Organism: Plasmodium falciparum 3D7
Source: Malaria Parasite Metabolic Pathways (MPMP)

Roles in the map and the genes that fill them:
- PF3D7_0219400: ribosome associated membrane protein RAMP4, putative
- PF3D7_1135000: PQ-loop repeat-containing protein
- PF3D7_0922900: 3-oxoacyl-[acyl-carrier-protein] reductase
- PF3D7_1440700
- PF3D7_0217300: AP2S
- PF3D7_1250500: AP-3 complex subunit sigma, putative
- PF3D7_0517800: apicortin
- PF3D7_1026900: biotin-protein ligase 1
- PF3D7_1444200: EF-hand calcium-binding domain-containing protein, putative
- PF3D7_1252200: chitinase
- PF3D7_0933800: tubulin delta chain, putative
- PF3D7_0919600: dolichyl-diphosphooligosaccharide--protein glycosyltransferase subunit wbp1, putative
- PF3D7_1357300: dynein light chain, putative
- PF3D7_0906400
- PF3D7_1420800: dynein light chain, putative
- PF3D7_0307300: microtubule-associated protein RP/EB family, putative
- PF3D7_0402800
- PF3D7_0712800: erythrocyte membrane protein 1, PfEMP1
- PF3D7_0421100: erythrocyte membrane protein 1, PfEMP1
- PF3D7_0300100: erythrocyte membrane protein 1, PfEMP1
- PF3D7_0223500: erythrocyte membrane protein 1, PfEMP1
- PF3D7_1455600: ferlin, putative
- PF3D7_0813800: GDP-mannose 4,6-dehydratase
- PF3D7_1212000: glutathione peroxidase-like thioredoxin peroxidase
- PF3D7_1211100: HSP20-like chaperone
- PF3D7_0304000
- PF3D7_0602800: jmjc domain-containing protein 2, putative
- PF3D7_0903800: LCCL domain-containing protein
- PF3D7_1452100: leucine-rich repeat protein
- PF3D7_1347800: centrosomal protein CEP72, putative
- PF3D7_0815900: dihydrolipoyl dehydrogenase, apicoplast
- PF3D7_1312000: malonyl CoA-acyl carrier protein transacylase precursor
- PF3D7_0206900: merozoite surface protein 5
- PF3D7_1127300: tRNA (guanine-N(7)-)-methyltransferase, putative
- PF3D7_1474100: ribosomal protein L20, mitochondrial, putative
- PF3D7_0607100: MYND finger protein, putative
- PF3D7_0605600: nucleoside diphosphate kinase, putative
- PF3D7_0320400
- PF3D7_1412000
- PF3D7_0819400: perforin-like protein 4
- PF3D7_0700800: Pfmc-2TM Maurer's cleft two transmembrane protein
- PF3D7_1100800: Pfmc-2TM Maurer's cleft two transmembrane protein
- PF3D7_0222100
- PF3D7_0713100: Pfmc-2TM Maurer's cleft two transmembrane protein
- PF3D7_0101300
- PF3D7_0701600: Pfmc-2TM Maurer's cleft two transmembrane protein
- PF3D7_0629300: phospholipase, putative phosphatidylcholine-sterol acyltransferase, putative
- PF3D7_0425100: Plasmodium exported protein (hyp6), unknown function
- PF3D7_0201500: Plasmodium exported protein (hyp9), unknown function
- PF3D7_1479200: Plasmodium exported protein (PHISTa), unknown function
- PF3D7_1301500: Plasmodium exported protein (PHISTa), unknown function
- PF3D7_1253100: Plasmodium exported protein (PHISTa), unknown function
- PF3D7_1476300: Plasmodium exported protein (PHISTb), unknown function
- PF3D7_0424800: Plasmodium exported protein (PHISTb), unknown function
- PF3D7_0831000: Plasmodium exported protein (PHISTb), unknown function gametocyte exported protein 9
- PF3D7_0102300
- PF3D7_1302300: Plasmodium exported protein, unknown function
- PF3D7_1478300
- PF3D7_1478400
- PF3D7_1352900
- PF3D7_0812900: conserved plasmodium protein, unknown function
- PF3D7_1446400: pyruvate dehydrogenase E1 component subunit beta
- PF3D7_0414300
- PF3D7_1435100: ribonuclease H2 subunit B, putative
- PF3D7_1240700
- PF3D7_1219200
- PF3D7_1150100
- PF3D7_1400500: rifin PIR protein
- PF3D7_1254800: rifin
- PF3D7_0631800: rifin
- PF3D7_0324500: rifin
- PF3D7_0800500: PIR protein rifin
- PF3D7_1400800
- PF3D7_1150000: PIR protein rifin
- PF3D7_0212600
- PF3D7_1206000: shewanella-like protein phosphatase 2
- PF3D7_1335900: sporozoite surface protein 2 thrombospondin-related anonymous protein
- PF3D7_0812300: sporozoite surface protein 3, putative
- PF3D7_1100700
- PF3D7_0700700
- PF3D7_0832600: stevor PIR protein
- PF3D7_1254300: PIR protein stevor
- PF3D7_0832400: PIR protein stevor
- PF3D7_1372800: stevor PIR protein
- PF3D7_0300900
- PF3D7_0510300: stripes inner membrane complex protein, putative
- PF3D7_0507500: subtilisin-like protease 1
- PF3D7_0507200: subtilisin-like protease 3
- PF3D7_1419200: thioredoxin-like protein, putative
- PF3D7_1469000
- PF3D7_0209600
- PF3D7_0104700: apicomplexan amino acid transporter apiat9, putative
- PF3D7_0318800: triosephosphate isomerase, putative
- PF3D7_1369800
- PF3D7_0529600
- PF3D7_1341000
- PF3D7_0403000
- PF3D7_1370100
- PF3D7_0312700
- PF3D7_1355400
- PF3D7_0702800
- PF3D7_0318700: conserved plasmodium protein, unknown function
- PF3D7_1314800: ubiquitin-like protein, putative
- PF3D7_0112400
- PF3D7_0725700
- PF3D7_0829700
- PF3D7_1139400
- PF3D7_1121400: WD repeat-containing protein, putative
- PF3D7_1008600: zinc finger (ccch type) protein, putative
- PF3D7_0818100: zinc finger protein, putative
- PF3D7_1022300: ZIP domain-containing protein, putative, ZIPCO

The pathway described above is: Chloramphenicol - effect of drug on gene transcription

Category: Drug > Mode of action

______________________________

DIRECTIONS FOR THIS TASK - Restate word for word the lines of the data above, starting at the line containing "- PF3D7_0629300: phospholipase, putative" and ending at the line containing "- PF3D7_0209600", both included, and nothing more.

COMPLETED TASK -
- PF3D7_0629300: phospholipase, putative phosphatidylcholine-sterol acyltransferase, putative
- PF3D7_0425100: Plasmodium exported protein (hyp6), unknown function
- PF3D7_0201500: Plasmodium exported protein (hyp9), unknown function
- PF3D7_1479200: Plasmodium exported protein (PHISTa), unknown function
- PF3D7_1301500: Plasmodium exported protein (PHISTa), unknown function
- PF3D7_1253100: Plasmodium exported protein (PHISTa), unknown function
- PF3D7_1476300: Plasmodium exported protein (PHISTb), unknown function
- PF3D7_0424800: Plasmodium exported protein (PHISTb), unknown function
- PF3D7_0831000: Plasmodium exported protein (PHISTb), unknown function gametocyte exported protein 9
- PF3D7_0102300
- PF3D7_1302300: Plasmodium exported protein, unknown function
- PF3D7_1478300
- PF3D7_1478400
- PF3D7_1352900
- PF3D7_0812900: conserved plasmodium protein, unknown function
- PF3D7_1446400: pyruvate dehydrogenase E1 component subunit beta
- PF3D7_0414300
- PF3D7_1435100: ribonuclease H2 subunit B, putative
- PF3D7_1240700
- PF3D7_1219200
- PF3D7_1150100
- PF3D7_1400500: rifin PIR protein
- PF3D7_1254800: rifin
- PF3D7_0631800: rifin
- PF3D7_0324500: rifin
- PF3D7_0800500: PIR protein rifin
- PF3D7_1400800
- PF3D7_1150000: PIR protein rifin
- PF3D7_0212600
- PF3D7_1206000: shewanella-like protein phosphatase 2
- PF3D7_1335900: sporozoite surface protein 2 thrombospondin-related anonymous protein
- PF3D7_0812300: sporozoite surface protein 3, putative
- PF3D7_1100700
- PF3D7_0700700
- PF3D7_0832600: stevor PIR protein
- PF3D7_1254300: PIR protein stevor
- PF3D7_0832400: PIR protein stevor
- PF3D7_1372800: stevor PIR protein
- PF3D7_0300900
- PF3D7_0510300: stripes inner membrane complex protein, putative
- PF3D7_0507500: subtilisin-like protease 1
- PF3D7_0507200: subtilisin-like protease 3
- PF3D7_1419200: thioredoxin-like protein, putative
- PF3D7_1469000
- PF3D7_0209600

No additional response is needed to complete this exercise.